:: LISTED ENTRIES ::
Msi2
Mus musculus, miEAA, miRTarBase mature

microRNAs (25):
mmu-let-7a-5p, mmu-let-7b-5p, mmu-let-7c-5p, mmu-let-7d-5p, mmu-let-7e-5p, mmu-let-7f-5p, mmu-let-7g-5p, mmu-let-7i-5p, mmu-miR-101a-3p, mmu-miR-101b-3p, mmu-miR-139-5p, mmu-miR-155-5p, mmu-miR-1961, mmu-miR-202-3p, mmu-miR-291a-5p, mmu-miR-291b-5p, mmu-miR-301b-3p, mmu-miR-340-5p, mmu-miR-362-5p, mmu-miR-382-5p, mmu-miR-471-3p, mmu-miR-488-3p, mmu-miR-590-3p, mmu-miR-758-3p, mmu-miR-98-5p
Organism: Homo sapiens
Source: DGIdb

Targets (6):
- RAB9A (RAB9A, member RAS oncogene family): DTC
- SENP7 (SUMO specific peptidase 7): DTC
- ATAD5 (ATPase family AAA domain containing 5): DTC
- NPC1 (NPC intracellular cholesterol transporter 1): DTC
- CASP3 (caspase 3): DTC
- BRCA1 (BRCA1 DNA repair associated): DTC

Compound: TCMDC-124307
Organism: Homo sapiens
Source: Enrichr library Rummagene kinases
Set type: gene sets mined from supplementary tables of open-access papers
Resource: https://rummagene.com/

Genes (10):
- CCND1 (cyclin D1)
- CD14 (CD14 molecule)
- GJA1 (gap junction protein alpha 1)
- HSPB1 (heat shock protein family B (small) member 1)
- IGF1 (insulin like growth factor 1)
- IRAK1 (interleukin 1 receptor associated kinase 1)
- MYD88 (MYD88 innate immune signal transduction adaptor)
- PIK3R1 (phosphoinositide-3-kinase regulatory subunit 1)
- PRKCA (protein kinase C alpha)
- TLR4 (toll like receptor 4)

Set: PMC5799303-41598 2018 19627 MOESM2 ESM.xls-98 PI3K-AKT Signaling-ProbeID AKT1
Study: PMC5799303
Genes (1635):
Aacs, Abca2, Abca3, Abca7, Abcc10, Abcd3, Abhd2, Abi3, Abtb1, Acacb, Acad10, Acads, Acap3, Acbd5, Ache, Ccr10, Ccr9, Acsf3, Actb, Actg1, Actr3, Adam10, Adamts14, Adap1, Adar, Adcy9,
Adnp, Adprhl1, Aebp2, Aff1, Afg2a, Agtrap, Ahdc1, Ahnak, Aip, Ak2, Akap5, Akap7, Akap8l, Akna, Akt2, Aldh1a3, Aldoa, Alkbh4, Alkbh5, Alox12, Alox5, Alox5ap, Alpk2, Ambra1, Amz1,
Amz2, Ang, Angptl6, Ankhd1, Ankrd13a, Ankrd17, Ankrd24, Ankrd9, Anp32a, Anp32b, Anp32e, Aox1, Apoa1, Apoe, Appl1, Aprt, Arf6, Arfgef1, Arhgap22, Arhgap23, Arhgap30, Arhgef1, Arhgef11, Arhgef2, Arid1a,
Arid2, Arid3a, Arid3b, Arid4b, Arid5a, Arid5b, Arl8a, Arpc1b, Arpc3, Arpc5, Arrb1, Arrdc2, Arrdc3, Asb2, Aspg, Asphd2, Asprv1, Astl, Atf4, Atg16l2, Atg4b, Atl2, Atn1, Atoh8, Atp11b,
Atp11c, Atp13a2, Atp2a3, Atp2b1, Atp8b2, Atxn1, Atxn2l, Atxn7, Atxn7l2, Atxn7l3, Axin2, Axl, Azin1, B3galnt2, B3galt5, B3gnt2, B3gnt9, B4galnt1, B4galt5, Bace1, Bach1, Bahcc1, Baiap2, Banp, Baz1a,
Baz2a, Baz2b, Bbc3, Bbx, Bcan, Bcar1, Bcl2l11, Bcl3, Bcl7a, Bcl9, Bcl9l, Bcor, Bcorl1, Bend3, Best1, Bhlhe22, Bhlhe40, Bid, Birc2, Birc6, Blk, Bmi1, Bmp2k, Bmpr2, Bnip2,
Bnip3, Bok, Brd2, Brf1, Bsg, Btbd19, Btbd2, Btg2, C1qtnf6, C8a, Cacng2, Cacng3, Cacng4, Cacng6, Cacybp, Calm1, Calm2, Calm3, Camk2n2, Camkk2, Camta1, Capn1, Capn5, Caprin1, Carns1,
Cass4, Cbfa2t2, Cblc, Cbln3, Cbln4, Cbx7, Cbx8, Ccdc12, Ccdc14, Ccdc150, Ccdc9, Ccin, Ccnc, Ccnd1, Ccnd2, Ccnd3, Ccne2, Ccnf, Ccng2, Ccnl1, Ccrl2, Cd151, Cd164, Cd244a, Cd276,
Cd3d, Cd63, Cd69, Cd82, Cd9, Cdc37, Cdc42, Cdc42bpa, Cdk13, Cdk17, Cdk18, Cdk2ap1, Cdk2ap2, Cdk9, Cdkn1a, Cdkn1b, Cdkn2c, Cdx1, Cdx2, Cdyl, Ceacam16, Ceacam19, Cebpa, Cebpd, Cebpe,
Celf2, Celsr2, Cenpn, Cep135, Cerk, Cfl1, Chd2, Chd3, Chd4, Chd8, Chit1, Chpf, Chrdl2, Chrm4, Chrnd, Chst12, Cic, Cimip2b, Cirbp, Cited2, Ckb, Ckm, Cldn4, Clec11a, Clec4g,
Clic4, Clip2, Clk1, Clk3, Cln6, Clpb, Cltc, Cmtm7, Cnih2, Cnksr3, Cnot2, Cnot6, Col9a3, Comtd1, Coq10a, Coq2, Coro1a, Coro2b, Coro6, Cox5a, Cpa5, Cpeb2, Cpt1a, Creb1, Creb3l1,
Crebbp, Crebzf, Creld1, Crk, Crlf2, Cryba4, Crygn, Csf1r, Csf2ra, Csk, Csnk1e, Csnk1g2, Cspp1, Csrnp1, Ctcf, Ctdsp1, Ctdsp2, Ctdspl, Ctnnb1, Ctrb1, Cuedc1, Cuedc2, Cul4b, Cux1, Cxcl11,
Cxcr4, Cxcr5, Cxxc5, Cyb561, Cyb5r4, Cyp26b1, Cyp2w1, Cyth2, Daglb, Dalrd3, Dapk2, Dapk3, Dazap2, Dazl, Dbp, Dcaf5, Dcaf6, Dclre1a, Dctpp1, Dcun1d1, Ddi2, Ddx20, Ddx5, Ddx6, Dedd2,
Def6, Dennd2c, Dennd4a, Dennd4b, Dennd5b, Dgcr6, Dgke, Dgkz, Dhh, Hrh2, Dhx30, Dhx34, Dhx9, Dido1, Dip2a, Dap3, Dlst, Dlx3, Dmwd, Dnajb1, Dnajb14, Dnajb5, Dnajb8, Dnajb9, Dnajc9,
Dnmt3a, Dohh, Dok2, Dok4, Dok7, Gpt, Dpf1, Dpp4, Dtx3l, Dusp2, Dusp4, Dusp6, Dusp7, Dvl2, Dync2li1, Dyrk1a, Dyrk2, Dyrk3, E2f2, E2f3, E2f8, Ebp, Ece1, Ech1, Edaradd,
Eef1a1, Eef2, Efna4, Egfl7, Egln3, Egr1, Egr2, Egr3, Ehhadh, Eif4a1, Eif4e, Eif4ebp1, Eif4g2, Eif5, Elf2, Elf3, Elf4, Elfn2, Elk4, Elmo1, Elovl3, Elovl5, Elovl6, Elp3, Emid1,
Emp3, Endog, Epc1, Epha2, Epor, Erbb3, Esco1, Espn, Erf, Etnk2, Etv3, Etv4, Etv6, Evi5, Exosc2, F2r, F2rl2, Fam110a, Fam151a, Fam169a, Fam185a, Fam193b, Fam20b, Fbp1, Fbrs,
Fbxl15, Fbxl18, Fbxl22, Fbxl3, Fbxo11, Fbxo2, Fbxo31, Fbxo46, Fcho1, Ffar2, Fgd3, Fgd5, Fgf17, Fgf18, Fgf22, Fgf3, Fgfbp3, Fibcd1, Figla, Fkbp4, Fkrp, Fli1, Flnb, Flot1, Flrt1,
Fmnl1, Fmnl2, Fndc5, Fndc7, Fos, Fosb, Foxd4, Foxj2, Foxo1, Foxo3, Foxred2, Foxs1, Frmd6, Fryl, Fscn1, Fstl3, Furin, Fut7, Fuz, Gaa, Gabpb2, Gabrr2, Gale, Galk1, Galnt1,
Galnt6, Galnt7, Galr1, Galr3, Gapdh, Gapvd1, Gas2l2, Gas2l3, Gata2, Gbgt1, Gbx1, Gbx2, Gclc, Gclm, Gcnt2, Gcnt4, Gdf15, Gem, Get4, Gga1, Galt, Gins2, Git1, Glis2, Gls,
Gna15, Gnai2, Gnaz, Gnb2, Gne, Gng12, Gng2, Gng7, Gnptab, Golga5, Gorasp1, Gorasp2, Gp1bb, Gp5, Gpa33, Gpat2, Gpbp1, Gpr137, Gpr141, Gpr179, Gpr20, Gpr68, Gpr84, Gpsm3, Gpx4,
Gpx6, Gramd4, Grap2, Grhl3, Grhpr, Gria2, Grifin, Grin1, Grip2, Grk6, Grm4, Grn, Grtp1, Gse1, Gsg1, Gsk3b, Gspt1, Gstm2, Gstz1, Gtf2a1, Gtf2b, Gtf2ird1, Gtf2ird2, Gtf3c5, Gtpbp3,
Gtpbp4, Gtse1, Guk1, Habp4, Hbp1, Hcfc1, Hdac10, Hdac5, Hdac7, Hdgf, Hdhd3, Hdlbp, Herpud1, Hes1, Hes3, Hes6, Hes7, Hexb, Hexim2, Hgfac, Hhex, Hic2, Hip1, Hipk3, Hivep1,
Hivep2, Hk2, Hmga1, Hmga2, Hmgb1, Hmox1, Hnrnpa0, Hnrnpa2b1, Hnrnpab, Hnrnpd, Hnrnpf, Hnrnph3, Hnrnpk, Hnrnpl, Hnrnpu, Hnrnpul2, Homer1, Homez, Hopx, Hoxa7, Hoxd12, Hp1bp3, Hpgds, Hpn, Hrc,
Hs1bp3, Hsf2bp, Hsp90aa1, Hsp90ab1, Hspa12b, Hspa4l, Hspa5, Hspa8, Hspd1, Htra3, Huwe1, Iars2, Ibtk, Icam5, Id2, Ier2, Ier5, Iffo1, Ifi30, Ifitm5, Ifnar2, Ifngr2, Igf2bp3, Igsf21, Igsf8,
Ikzf2, Il10, Il17c, Il17d, Il17ra, Il17rd, Il3ra, Il9, Impact, Inf2, Ing1, Ing2, Inhbc, Inpp4a, Inpp5d, Insig2, Insm2, Ints1, Intu, Ip6k2, Ip6k3, Irf2, Irf2bp1, Irf2bp2, Irgq,
Irx5, Isg15, Islr2, Itga2b, Itgb7, Itprip, Ivns1abp, Jag2, Jak2, Jarid2, Jmy, Junb, Jund, Katnal1, Kazald1, Kcmf1, Elk3, Kcnj6, Kcnn1, Kcnn3, Kcnn4, Kcnq5, Kctd1, Kctd10, Kctd12,
Kctd15, Kctd17, Kctd20, Kdm4c, Kdm5a, Kdm5b, Kdm6b, Kif14, Kif17, Kif18b, Kif21b, Kif2a, Kiss1, Klc2, Klf1, Klf10, Klf11, Klf13, Klf15, Klf3, Klf6, Klf7, Klhdc9, Klhl15, Klhl17,
Klhl21, Klhl23, Kpna3, Kpna4, Kpnb1, Krit1, Kti12, Ktn1, Lag3, Lamc1, Lamc3, Lancl2, Laptm5, Lats2, Lbr, Lbx1, Lcmt2, Lcn9, Lctl, Ldb1, Ldlrap1, Lef1, Lemd2, Leo1, Letm2,
Lfng, Lgr5, Lhfpl4, Lhpp, Lhx3, Lima1, Limd1, Limk1, Lin54, Lin7b, Litaf, Llgl2, Lmf2, Lmna, Lmnb1, Lmo2, Lmo4, Lnx2, Lonrf1, Lpcat3, Lpin2, Lrch4, Lrp10, Lrp12, Lrp6,
Lrp8, Lrrc25, Lrrc41, Lrtm2, Lsr, Ltb, Ltbp3, Ltc4s, Luc7l2, Lyl1, Lysmd4, Lyzl4, Maff, Mafk, Maml3, Man1c1, Map1lc3b, Map3k1, Map3k12, Map3k6, Map4k4, Mapk11, Mapk6, Mapkapk2, Mapkapk3,
Marcksl1, Masp2, Mat2a, Matk, Matr3, Mavs, Maz, Mchr1, Mcl1, Mcm4, Mcm7, Mctp1, Mdc1, Mdk, Med10, Med13l, Med4, Mef2a, Mef2b, Mefv, Mepce, Metrnl, Mettl9, Mex3a, Mex3b,
Mex3c, Mfng, Mgat4a, Micall2, Midn, Mier1, Miox, Mknk2, Mlec, Mllt10, Mllt3, Mllt6, Mmd, Mmp28, Mnt, Mocs3, Mgat1, Morc3, Morf4l1, Morf4l2, Morn1, Mospd3, Mpo, Mpzl1, Mrgpre,
Mrpl21, Mrpl37, Mrpl48, Mrps21, Msh4, Msra, Mthfd1l, Mtif3, Mtmr12, Mvk, Mxd3, Mxi1, Myadm, Myb, Mybpc2, Mybpc3, Mycn, Myd88, Myl6b, Mylk2, Mylk3, Myo18a, Myo1c, Myo1g, Myo1h,
Myo5b, Myo5c, Myoz1, Myoz3, N4bp2, Naa50, Nab2, Nap1l1, Nat14, Nat8l, Nbeal2, Ncf1, Ncoa2, Ncoa3, Ncoa4, Ncor2, Ncs1, Ndrg1, Ndst2, Ndufb7, Nefh, Nek1, Neto2, Neu4, Neurog1,
Nfam1, Nfat5, Nfatc1, Nfe2, Nfe2l1, Nfe2l2, Nfic, Nfil3, Nfkb1, Nfkb2, Nfkbia, Nfkbil1, Nfkbiz, Nfyc, Nherf4, Ninj1, Nkd1, Nktr, Nlrx1, Nmt2, Nol12, Myc, Nop10, Nos3, Nosip,
Notch1, Notch2, Noxa1, Npas4, Nptxr, Nr1d2, Nr1i3, Nr2f6, Nr3c1, Nr4a1, Nr4a2, Nr4a3, Sf1, Nrbp1, Nrip1, Nrip3, Nrsn2, Nsd1, Nsmce1, Nt5c2, Ntng2, Nuak1, Nudt14, Nudt17, Numa1,
Nup153, Nup160, Nup50, Nxnl1, Oaz2, Odc1, Odf2, Oit3, Oplah, Optn, Ormdl3, Osbpl1a, Osbpl5, Osbpl8, Osgin1, Otub2, P2ry6, Pabpc1, Pabpn1l, Pacs1, Pacs2, Pacsin2, Padi4, Paics, Paip1,
Pan3, Pank1, Paqr7, Park7, Parp16, Parp3, Parp8, Parvg, Paxip1, Pbx3, Pcbp1, Pcgf2, Pcgf5, Pcif1, Pdcd1, Pdcd4, Pde3b, Pde4a, Pde4d, Pdgfa, Pdgfb, Pdik1l, Pdlim5, Pdlim7, Pdp1,
Pds5a, Pds5b, Pdyn, Pdzk1, Pdzk1ip1, Pear1, Pebp4, Pex3, Pex6, Pfkp, Pfn1, Pfn3, Pgls, Phc1, Phc2, Phf13, Phf2, Phf23, Phf3, Phip, Phlda1, Phlda3, Phldb1, Phlpp1, Pik3ip1,
Pik3r3, Pik3r6, Pim1, Pim2, Pim3, Pip5k1c, Pitpnc1, Pitpnm1, Pkn2, Pkn3, Pla2g12a, Pla2g2e, Pla2g6, Plcg1, Plec, Plekhg2, Plekhg3, Plekhg5, Plp2, Plxnc1, Plxnd1, Pmepa1, Pnkp, Pnma3, Pnrc1,
Pnrc2, Pofut2, Pofut4, Poll, Polr2c, Polr2e, Polr2j, Polr3h, Pomp, Pop7, Ppargc1b, Ppia, Ppm1f, Ppme1, Ppp1r15a, Ppp1r15b, Ppp1r16b, Ppp1r3e, Ppp2ca, Ppp2r3a, Ppp2r5c, Ppp3ca, Ppp3cb, Prdm11, Prdm15,
Prex1, Prkab1, Prkcd, Prkch, Prkcz, Prmt5, Prr12, Prr15l, Prr5, Prr7, Prrt3, Prss16, Prss38, Prss8, Psd4, Psma7, Psrc1, Pstpip1, Ptch1, Pten, Ptger4, Pgf, Ptgs1, Pth1r, Pth2,
Ptma, Ptms, Ptov1, Ptp4a2, Ptp4a3, Ptpmt1, Ptpn21, Ptpn9, Ptprc, Ptprf, Ptprn, Ptprs, Puf60, Pura, Purb, Pvr, Pycr2, Pygm, Pygo2, Qrich1, Rab11fip5, Rab17, Rab20, Rab33b, Rab4b,
Rabepk, Rabgef1, Rabggtb, Rac1, Rac2, Rad17, Rad52, Rai14, Ralbp1, Ralgds, Raly, Ran, Ranbp6, Rap1b, Rap1gap2, Rap1gds1, Rap2b, Rapgef3, Rara, Rarg, Rasa1, Rasa4, Rasgrp2, Rassf1, Rassf2,
Rbm14, Rbm38, Rbm39, Rbpj, Rcbtb2, Rcc2, Rcn3, Rcor1, Rcor2, Rcor3, Rcsd1, Rd3, Rdh5, Reep3, Relt, Repin1, Rere, Rest, Rev1, Rev3l, Rexo1, Rfk, Rfx5, Rfx7, Rfx8,
Rgs7bp, Rhbdd2, Rhbdd3, Rhbdf2, Rhcg, Rhob, Rhoc, Rhof, Rilpl2, Rimbp3, Rinl, Ripk1, Ripply3, Rmnd5a, Rnf121, Rnf125, Rnf138, Zfp36, Rnf144a, Rnf150, Rnf169, Rnf180, Rnf217, Rnf220, Rnf38,
Rnf39, Rnf44, Rp9, Rpf2, Rpl10l, Rpl12, Rpl14, Rpl21, Rpl29, Rpl34, Rpl38, Rpl6, Rpl7, Rpl8, Rps15a, Rps19bp1, Rps28, Rptor, Rreb1, Rrm2, Rrp12, Rsbn1, Rtel1, Rtn4r, Rufy1,
Runx1, Runx3, S100a11, S100pbp, S1pr1, S1pr3, S1pr4, Sack1a, Sack1h, Samd1, Samd4b, Sart1, Sbk1, Sbno2, Scamp1, Scgb1a1, Scn5a, Scrib, Scrn2, Scube1, Sdc1, Sdhb, Sec16a, Sec22c, Sec31a,
Sec63, Selenbp1, Selplg, Sema3b, Sema3g, Sema4b, Sema4c, Sema7a, Senp6, Sephs1, Sertad1, Sertad2, Set, Setd7, Setx, Wbp4, Sfmbt1, Sfn, Sft2d3, Sfxn3, Sgpl1, Sgsh, Sgtb, Sh2b1, Sh2b2,
Sh2d3c, Sh3bgrl3, Sh3bp1, Sh3tc1, Sh3tc2, Shank1, Shc3, Shisa2, Shkbp1, Shroom1, Siah2, Sigirr, SIGLEC5, Sin3a, Sipa1, Sipa1l1, Sipa1l3, Sirt4, Sirt5, Sirt7, Six1, Six4, Ski, Sla2, Slc11a1,
Slc11a2, Slc12a5, Slc16a8, Slc17a7, Dda1, Slc20a1, Slc22a23, Slc25a23, Slc25a28, Slc25a33, Slc25a39, Slc25a42, Slc25a5, Slc29a4, Slc30a1, Slc34a1, Slc34a3, Slc35b2, Slc35b3, Slc35d2, Slc35e4, Slc38a1, Slc38a2, Slc39a10, Slc39a13,
Slc39a14, Slc39a3, Slc3a2, Slc41a3, Slc43a1, Slc44a4, Slc45a3, Slc48a1, Slc6a6, Slc6a9, Slc7a1, Lat2, Slco4a1, Slmap, Smad2, Smad3, Smad5, Smad6, Smad7, Smagp, Smap2, Smarca4, Smarca5, Smarcc2, Smarce1,
Smc4, Smcr8, Smo, Smtn, Smug1, Snai1, Snn, Sntg1, Snx31, Snx4, Snx8, Soat2, Socs1, Socs3, Sox18, Sox4, Sox7, Sp140, Sp3, Sp4, Sp7, Spaca4, Spag1, Spata2, Spata20,
Spata3, Spats2, Speg, Sphk2, Spred1, Spred2, Spry4, Spsb1, Spsb2, Srcin1, Srebf1, Srgap2, Srl, Srp14, Srrm3, Ss18, Ss18l1, Ssbp2, Ssbp4, Ssr1, Sstr4, St3gal1, St6galnac6, Stag2, Stat5a,
Stim1, Stk11, Stk24, Stk4, Stk40, Stmn1, Strn3, Stx16, Stx1a, Stx3, Sub1, Suds3, Sult2b1, Sun1, Sun2, Susd3, Syncrip, Syngr1, Syngr2, Syp, Tab1, Tac4, Tacc1, Taco1, Taf5l,
Taf8, Tagap, Tal1, Taok3, Tapbp, Tas1r2, Tas1r3, Tbc1d1, Tbc1d13, Tbc1d14, Tbc1d22a, Tbc1d8, Tbc1d9, Tbc1d9b, Tbkbp1, Tbl1xr1, Tbx6, Tcf3, Tcf7, Tdrd1, Tdrd3, Tdrd7, Tef, Tesc, Tesk1,
Tet3, Tex264, Tfdp1, Tff3, Tgfb1, Tgfbrap1, Tgif1, Tgm1, Thap3, Thoc1, Thra, Thrap3, Tiam1, Timm13, Tiparp, Tjp3, Tlcd1, Tle2, Tle3, Tle4, Tle6, Tm6sf2, Tm9sf1, Tm9sf4, Tmbim1,
Tmc6, Tmem115, Tmem119, Tmem121, Tmem123, Tmem125, Tmem131, Tmem158, Tmem161a, Tmem164, Tmem184a, Tmem184b, Tmem185b, Tmem190, Tmem38a, Tmem40, Tmem59l, Tmem65, Tmpo, Tmprss6, Tnfaip3, Tnfaip8, Tnfrsf18, Tnip2, Tnni1,
Tnrc18, Tns4, Tnxb, Tob1, Tob2, Tom1, Topors, Tor1a, Tor1aip1, Tor2a, Tox2, Tpm1, Tpm3, Tpra1, Tprn, Tpst2, Tpt1, Traf1, Trappc9, Trib1, Trim24, Trim28, Trim33, Trim35, Trim41,
Trim55, Trim56, Trim7, Trim8, Trio, Trmt112, Trmt2a, Trnp1, Trpm1, Trpm2, Trpm8, Trpv2, Trpv4, Trrap, Tsc22d1, Tsc22d2, Tsc22d4, Tshz1, Tspan4, Tspan5, Tspyl1, Ttbk1, Ttc39a, Ttll1, Tuba1b,
Tuba8, Tubb2a, Tug1, Twf2, Txndc11, Txnip, U2af2, Ubac1, Ubc, Ube2d3, Ube2g1, Ube2g2, Ube2n, Ubr5, Ubtd1, Ubxn11, Ucp2, Uhrf1, Ulk1, Unc13a, Unc13d, Unc45b, Upf3a, Upk3b, Usp11,
Usp42, Usp44, Usp48, Usp49, Usp7, Uspl1, Utp3, Utrn, Vamp1, Vamp8, Vav1, Vav2, Vegfa, Vgf, Vkorc1l1, Vmac, Vps13d, Vps37a, Vps37c, Vstm2l, Vwa1, Wbp1, Wdr13, Wdr18, Wdr26,
Wdr5, Wfdc11, Wfs1, Whamm, Wnk1, Wnk2, Wnt6, Wnt7b, Wnt9a, Wsb1, Xbp1, Xkr7, Yaf2, Yif1a, Yipf2, Yod1, Ywhae, Ywhaq, Ywhaz, Yy1, Zap70, Zbed4, Zbtb1, Zbtb16, Zbtb2,
Zbtb3, Zbtb37, Zbtb38, Zbtb42, Zbtb7a, Zbtb7b, Zc3h4, Zcchc14, Zcchc2, Zdhhc12, Zer1, Zfand5, Zfand6, Zfat, Zfc3h1, Zfhx3, Zfp36l1, Zfp36l2, Zfpm1, Zfx, Zfyve21, Zhx2, Zmiz1, Zmiz2, Zmym3,
Zmynd11, Zmynd8, Znrf2, Znrf3, Znrf4, Zpbp2, Sp2, Zswim6, Zzz3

:: WHAT TO DO ::
From the records above, retype only the lines starting at the line that contains "Compound: TCMDC-124307" and ending at the line that contains "- HSPB1 (heat", both included.

:: RESPONSE FOR THIS EXERCISE ::
Compound: TCMDC-124307
Organism: Homo sapiens
Source: Enrichr library Rummagene kinases
Set type: gene sets mined from supplementary tables of open-access papers
Resource: https://rummagene.com/

Genes (10):
- CCND1 (cyclin D1)
- CD14 (CD14 molecule)
- GJA1 (gap junction protein alpha 1)
- HSPB1 (heat shock protein family B (small) member 1)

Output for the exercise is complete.